Engraçado como as coisas se encaixaram perfeitamente. Isso não significa que Hikaru não teve noites de insônia e ansiedade programando nossa jornada, mas muitos testes de Covid e formulários obrigatórios depois, onze bailarinos partiram para Valência!! Pude curtir o sol, um pouco de praia e piscina, uma tarde na cidade velha, e trabalhar muito à noite. A apresentação começou não antes das 22: 00h, e quando finalmente chegou o momento, me diverti muito dançando o pas de trois de Le Corsaire e ‘Short Stories com Sibelius’, coreografado pelo bailarino e colega Benjamin Ella.



Após o espetáculo, pudemos sentir o amor e carinho do público quando vieram nos parabenizar. Senti-me tão em casa que pude dar tudo de mim no palco, sem medo, sem pressão, sem nada a perder. Estava lá pela experiência, mas ganhei muito mais. Ver os jovens bailarinos da companhia realizando pas de deuxs desafiadores com tanta confiança e habilidade foi inspirador. Que grupo talentoso! Eles aproveitaram o momento e dançaram lindamente em uma atmosfera feliz e acolhedora.
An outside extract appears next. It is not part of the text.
Source: Rummagene, which extracts columns of genes from supplementary tables. Genes are given as human symbols even where the study used another organism, and not in the table's order.
Column: Table_2.xlsx-Sheet1-Table_S2_Differentially_expressed_genes_between_HC_and_BD_samples_in_GSE5329
Genes (478): ABCA8, ABHD17B, ACSBG1, ACTR10, ACTR3, ACTR3B, ADGRD2, ADIRF, ADSS2, AGT, AHCYL1, AKAP11, ALDH1L1, AMPH, ANGPTL4, ANKRD46, ANXA6, AP1S2, APOE, ARL1, ARL4C, ARL5A, ARL6IP5, ARMC1, ARMCX2, ARMCX3, ARPP19, ASNS, ASNSD1, ATP1B2, ATP2B1, ATP2B2, ATP5MC3, ATP6AP2, ATP6V1A, ATP6V1B2, ATP6V1D, ATRNL1, B3GALNT1, B3GALT2, B4GALT6, BAG3, BCAP29, BCAS2, BECN1, BEX4, BMI1, BTBD1, BTBD3, C1D, CA10, CAB39, CACNA2D3, CADPS2, CALB1, CAMSAP2, CAMTA1, CAND1, CAP2, CAPZA2, CCK, CCNC, CD200, CDC42, CDC50A, CDH12, CDKN1A, CEP15, CEP68, CERS6, CHGB, CHL1, CHMP5, CISD1, CITED2, CLASP2, CLDN10, CMAS, CNKSR2, CNTN1, COPS2, COPS3, COPS4, COPS5, COX5A, COXFA4, CRH, CRHBP, CRISPLD2, CRYZL1, CST3, CX3CR1, CYP26B1, CYRIA, DCAF6, DCLK1, DDIT4, DDX3X, DDX3Y, DGKB, DHCR24, DIRAS2, DIXDC1, DLD, DNAJA1, DNAJA2, DNAJB6, DNAJB9, DNAJC6, DNM1L, DOCK3, DOCK4, DUSP3, DUSP6, DYNC1I1, DYNC1LI1, DYNLT3, ECHDC2, EDIL3, EDN1, EEF1E1, EFEMP1, EFR3A, EGR3, EID1, EIF1AX, EIF1B, EIF3M, EIF5, ELAVL2, ELAVL4, ELP1, EMX2, EPB41L3, EPHX1, EPS15, ERC2, ERGIC2, ETNPPL, FAM107A, FAM13B, FAM169A, FAM216A, FAM3C, FAR2, FBXO3, FBXO9, FGF12, FGF13, FGF14, FGFR3, FXYD1, FZD3, G3BP2, GABRA1, GABRB3, GABRG2, GAD1, GADD45B, GAS7, GDAP1, GDE1, GHITM, GLRB, GLRX2, GLS, GNAI1, GNAL, GNB5, GOLT1B, GOT1, GPNMB, GPR22, GREM1, GRIN2A, GSTM5, GUCY1B1, H2AZ1, HACD3, HDGFL3, HMGCR, HPRT1, HSPA12A, HSPA8, HSPH1, HTR2A, IARS1, IARS2, ICAM2, IER5, IFITM3, IFT57, IL17RB, ISCA1, ITFG1, ITGB1BP1, ITPKB, ITPR1, IVNS1ABP, KCNJ3, KCNK1, KCNV1, KDM5D, KIF3A, KIFAP3, KIFBP, KLC1, KLF10, KLHDC2, KRAS, LAMTOR3, LDB2, LDHA, LGALS3, LMO4, LPGAT1, LYRM2, LZTFL1, MAEA, MAFB, MAP2, MAP2K1, MAP2K4, MAPK9, MAT2B, MBNL2, MCTP1, MCTS1, MDH1, MEAF6, MEF2C, MFSD6, MLC1, MLLT11, MMADHC, MOAP1, MPHOSPH8, MREG, MRPL3, MSANTD3, MT1E, MT1F, MT1G, MT1H, MT1HL1, MT1M, MT1X, MT2A, MTX2, MYT1L, NAP1L2, NAP1L3, NBEA, NCALD, NDFIP1, NDUFA5, NDUFAB1, NECAP1, NEFH, NEFL, NEFM, NELL1, NELL2, NETO2, NEUROD6, NFU1, NIF3L1, NLK, NMNAT2, NNT, NOTCH2NLA, NPIPB3, NPTN, NPTX2, NPY, NR1D2, NRIP3, NRN1, NRXN1, NSG1, NTSR2, NUDT4, OPN3, OPTN, OXCT1, OXR1, PAFAH1B1, PAK1, PAMR1, PAX6, PCDH8, PCMT1, PCP4, PCSK1, PCYOX1, PDE4B, PDHX, PDP1, PENK, PEX11B, PGK1, PICALM, PIK3CA, PJA2, PLPPR4, PNMA1, PNMA8A, PNP, PON2, PPA1, PPID, PPM1E, PPM1H, PPP1R2, PPP1R3C, PPP2R3C, PPP2R5E, PPP3CB, PREPL, PRKACB, PRKAR1A, PRKAR2B, PRODH, PRPS1, PSMA3, PSMA4, PSMC6, PSMD12, PSMD7, PTS, PVALB, QPCT, RAB14, RAB21, RAB31, RAB6A, RAD23B, RAN, RANBP2, RANBP6, RANBP9, RAP1GDS1, RBP1, RCAN2, RCHY1, RCN2, REEP1, RFK, RGS4, RHOC, RIMS1, RIT2, RND3, RNF11, RNF14, RNF146, RPRD1A, RPS6KA3, RSL24D1, RTCA, RTN1, RTN4, RUFY3, S100A1, S100A13, SACS, SARAF, SCG2, SCG5, SCN1A, SDC4, SDS, SEC23A, SEH1L, SELENOF, SERINC1, SERPINI1, SGPP1, SH3GL2, SLC1A1, SLC1A3, SLC25A32, SLC25A4, SLC25A46, SLC30A9, SLC38A2, SLC6A15, SLC7A10, SLITRK5, SMAP1, SMARCA2, SMIM10L1, SMS, SMYD2, SMYD3, SNAP25, SNCA, SNTA1, SNX10, SNX2, SOX9, SPIN1, SRP72, SRPK2, SSBP1, SST, SSX2IP, ST6GALNAC5, STAM, STAU2, STK39, STMN2, SUB1, SUCLA2, SUMO1, SYNJ1, SYT1, TAC1, TAF7, TAGLN, TBC1D9, TBL1X, TBL1XR1, THOC7, TIMM17A, TIMP1, TM6SF1, TM9SF2, TMED2, TMED7, TMEM135, TMEM14A, TMEM35A, TMEM50B, TMEM70, TNFSF13, TOGARAM1, TOMM20, TOPBP1, TP53BP2, TPBG, TPD52, TPGS2, TRHDE, TRIM23, TSPAN13, TSPYL5, TTYH1, TUBA4A, TUBGCP4, TUSC3, TXNDC9, UBE2D3, UBE2E3, UBE2N, UBE2V2, UCHL1, UGP2, UGT8, UNC50, UQCRC2, UQCRFS1, USP14, USP25, USP9Y, VDAC1, VMP1, VSNL1, WTAP, YBX3, YIPF5, YWHAB, YWHAH, YWHAZ, ZC3H15, ZFAND1, ZFAND5, ZFPM2

Column: Table_3.xlsx-Sheet1-Table_S3_Differentially_expressed_genes_in_BD_patients
Genes (477): ABCA8, ABHD17B, ACSBG1, ACTR10, ACTR3, ACTR3B, ADGRD2, ADIRF, ADSS2, AGT, AHCYL1, AKAP11, ALDH1L1, AMPH, ANGPTL4, ANKRD46, ANXA6, AP1S2, APOE, ARL1, ARL4C, ARL5A, ARL6IP5, ARMC1, ARMCX2, ARMCX3, ARPP19, ASNS, ASNSD1, ATP1B2, ATP2B1, ATP2B2, ATP5MC3, ATP6AP2, ATP6V1A, ATP6V1B2, ATP6V1D, ATRNL1, B3GALNT1, B3GALT2, B4GALT6, BAG3, BCAP29, BCAS2, BECN1, BEX4, BMI1, BTBD1, BTBD3, C1D, CA10, CAB39, CACNA2D3, CADPS2, CALB1, CAMSAP2, CAMTA1, CAND1, CAP2, CAPZA2, CCK, CCNC, CD200, CDC42, CDC50A, CDH12, CDKN1A, CEP15, CEP68, CERS6, CHGB, CHL1, CHMP5, CISD1, CITED2, CLASP2, CLDN10, CMAS, CNKSR2, CNTN1, COPS2, COPS3, COPS4, COPS5, COX5A, COXFA4, CRH, CRHBP, CRISPLD2, CRYZL1, CST3, CX3CR1, CYP26B1, CYRIA, DCAF6, DCLK1, DDIT4, DDX3X, DDX3Y, DGKB, DHCR24, DIRAS2, DIXDC1, DLD, DNAJA1, DNAJA2, DNAJB6, DNAJB9, DNAJC6, DNM1L, DOCK3, DOCK4, DUSP3, DUSP6, DYNC1I1, DYNC1LI1, DYNLT3, ECHDC2, EDIL3, EDN1, EEF1E1, EFEMP1, EFR3A, EGR3, EID1, EIF1AX, EIF1B, EIF3M, EIF5, ELAVL2, ELAVL4, ELP1, EMX2, EPB41L3, EPHX1, EPS15, ERC2, ERGIC2, ETNPPL, FAM107A, FAM13B, FAM169A, FAM216A, FAM3C, FAR2, FBXO3, FBXO9, FGF12, FGF13, FGF14, FGFR3, FXYD1, FZD3, G3BP2, GABRA1, GABRB3, GABRG2, GAD1, GADD45B, GAS7, GDAP1, GDE1, GHITM, GLRB, GLRX2, GLS, GNAI1, GNAL, GNB5, GOLT1B, GOT1, GPNMB, GPR22, GREM1, GRIN2A, GSTM5, GUCY1B1, H2AZ1, HACD3, HDGFL3, HMGCR, HPRT1, HSPA12A, HSPA8, HSPH1, HTR2A, IARS1, IARS2, ICAM2, IER5, IFITM3, IFT57, IL17RB, ISCA1, ITFG1, ITGB1BP1, ITPKB, ITPR1, IVNS1ABP, KCNJ3, KCNK1, KCNV1, KDM5D, KIF3A, KIFAP3, KIFBP, KLC1, KLF10, KLHDC2, KRAS, LAMTOR3, LDB2, LDHA, LGALS3, LMO4, LPGAT1, LYRM2, LZTFL1, MAEA, MAFB, MAP2, MAP2K1, MAP2K4, MAPK9, MAT2B, MBNL2, MCTP1, MCTS1, MDH1, MEAF6, MEF2C, MFSD6, MLC1, MLLT11, MMADHC, MOAP1, MPHOSPH8, MREG, MRPL3, MSANTD3, MT1E, MT1F, MT1G, MT1H, MT1HL1, MT1M, MT1X, MT2A, MTX2, MYT1L, NAP1L2, NAP1L3, NBEA, NCALD, NDFIP1, NDUFA5, NDUFAB1, NECAP1, NEFH, NEFL, NEFM, NELL1, NELL2, NETO2, NEUROD6, NFU1, NIF3L1, NLK, NMNAT2, NNT, NOTCH2NLA, NPIPB3, NPTN, NPTX2, NPY, NR1D2, NRIP3, NRN1, NRXN1, NSG1, NTSR2, NUDT4, OPN3, OPTN, OXCT1, OXR1, PAFAH1B1, PAK1, PAMR1, PAX6, PCDH8, PCMT1, PCP4, PCSK1, PCYOX1, PDE4B, PDHX, PDP1, PENK, PEX11B, PGK1, PICALM, PIK3CA, PJA2, PLPPR4, PNMA1, PNMA8A, PNP, PON2, PPA1, PPID, PPM1E, PPM1H, PPP1R2, PPP1R3C, PPP2R3C, PPP2R5E, PPP3CB, PREPL, PRKACB, PRKAR1A, PRKAR2B, PRODH, PRPS1, PSMA3, PSMA4, PSMC6, PSMD12, PSMD7, PTS, PVALB, QPCT, RAB14, RAB21, RAB31, RAB6A, RAD23B, RAN, RANBP2, RANBP6, RANBP9, RAP1GDS1, RBP1, RCAN2, RCHY1, RCN2, REEP1, RFK, RGS4, RHOC, RIMS1, RIT2, RND3, RNF11, RNF14, RNF146, RPRD1A, RPS6KA3, RSL24D1, RTCA, RTN1, RTN4, RUFY3, S100A1, S100A13, SACS, SARAF, SCG2, SCG5, SCN1A, SDC4, SDS, SEC23A, SEH1L, SELENOF, SERINC1, SERPINI1, SGPP1, SH3GL2, SLC1A1, SLC1A3, SLC25A32, SLC25A4, SLC25A46, SLC30A9, SLC38A2, SLC6A15, SLC7A10, SLITRK5, SMAP1, SMARCA2, SMIM10L1, SMS, SMYD2, SMYD3, SNAP25, SNCA, SNTA1, SNX10, SNX2, SOX9, SPIN1, SRP72, SRPK2, SSBP1, SST, SSX2IP, ST6GALNAC5, STAM, STAU2, STK39, STMN2, SUB1, SUCLA2, SUMO1, SYNJ1, SYT1, TAC1, TAF7, TAGLN, TBC1D9, TBL1X, TBL1XR1, THOC7, TIMM17A, TIMP1, TM6SF1, TM9SF2, TMED2, TMEM135, TMEM14A, TMEM35A, TMEM50B, TMEM70, TNFSF13, TOGARAM1, TOMM20, TOPBP1, TP53BP2, TPBG, TPD52, TPGS2, TRHDE, TRIM23, TSPAN13, TSPYL5, TTYH1, TUBA4A, TUBGCP4, TUSC3, TXNDC9, UBE2D3, UBE2E3, UBE2N, UBE2V2, UCHL1, UGP2, UGT8, UNC50, UQCRC2, UQCRFS1, USP14, USP25, USP9Y, VDAC1, VMP1, VSNL1, WTAP, YBX3, YIPF5, YWHAB, YWHAH, YWHAZ, ZC3H15, ZFAND1, ZFAND5, ZFPM2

Bailarinos do Royal Ballet com Hikaru. Fotos: Monica Lou.

Não dormi nada naquela noite. Após comemorar o evento com meus amigos, um táxi levou-me ao aeroporto para um voo de madrugada com destino a Menorca, onde aproveitei um tempinho para mim, agradecida por todos os momentos e oportunidades a que tinha dito SIM este ano. Antes de dançar na Espanha, havia sido convidada a dar aulas de balé para adultos em Londres, o que foi também uma experiência maravilhosa. Mas o mais notável de tudo ainda estava por vir ...


DPK Ballet no The Place - Londres
Fim de semana em Menorca #solotrip

Desde que deixei o Northern Ballet, há sete anos, tive vontade de voltar e me apresentar como convidada. Quando soube que David Nixon estaria prestes a renunciar ao cargo depois de dirigir a companhia por 20 anos, pensei que fosse tarde demais. Em maio, fui assisti-los dançando Dangerous Liaisons em Sadlers Wells, produção da qual participei há um tempo atrás, e ao revê-lo, expressei meu amor e admiração por ele e por seu trabalho.

Um mês depois, recebi um convite para dançar com o Northern Ballet como Madame de Tourvel em Dangerous Liaisons. Fiquei emocionada! Com o consentimento do meu diretor, não hesitei em dizer sim. E assim, na minha quarta e última semana de férias, estarei ensaiando em Leeds com meus antigos colegas de trabalho e matando as saudades do lugar onde minha carreira começou. As apresentações acontecerão de 2 a 11 de setembro no West Yorkshire Playhouse, onde dancei pela última vez em 2012 na produção de Ondine.


Beatrice em Ondine © Martin Bell

Que maneira de passar minhas férias! Por mais complicadas que as circunstâncias possam parecer, sempre há algo que se pode aprender e alcançar se estivermos abertos a novas oportunidades. Posso não ter voltado para casa como desejava, para minha família que sei que sente muito a minha falta (assim como sinto a sua), mas não poderia ter pedido por uma reviravolta mais agradável. Carrego uma bagagem cheia de boas lembranças dessas férias agitadas, mas gratificantes!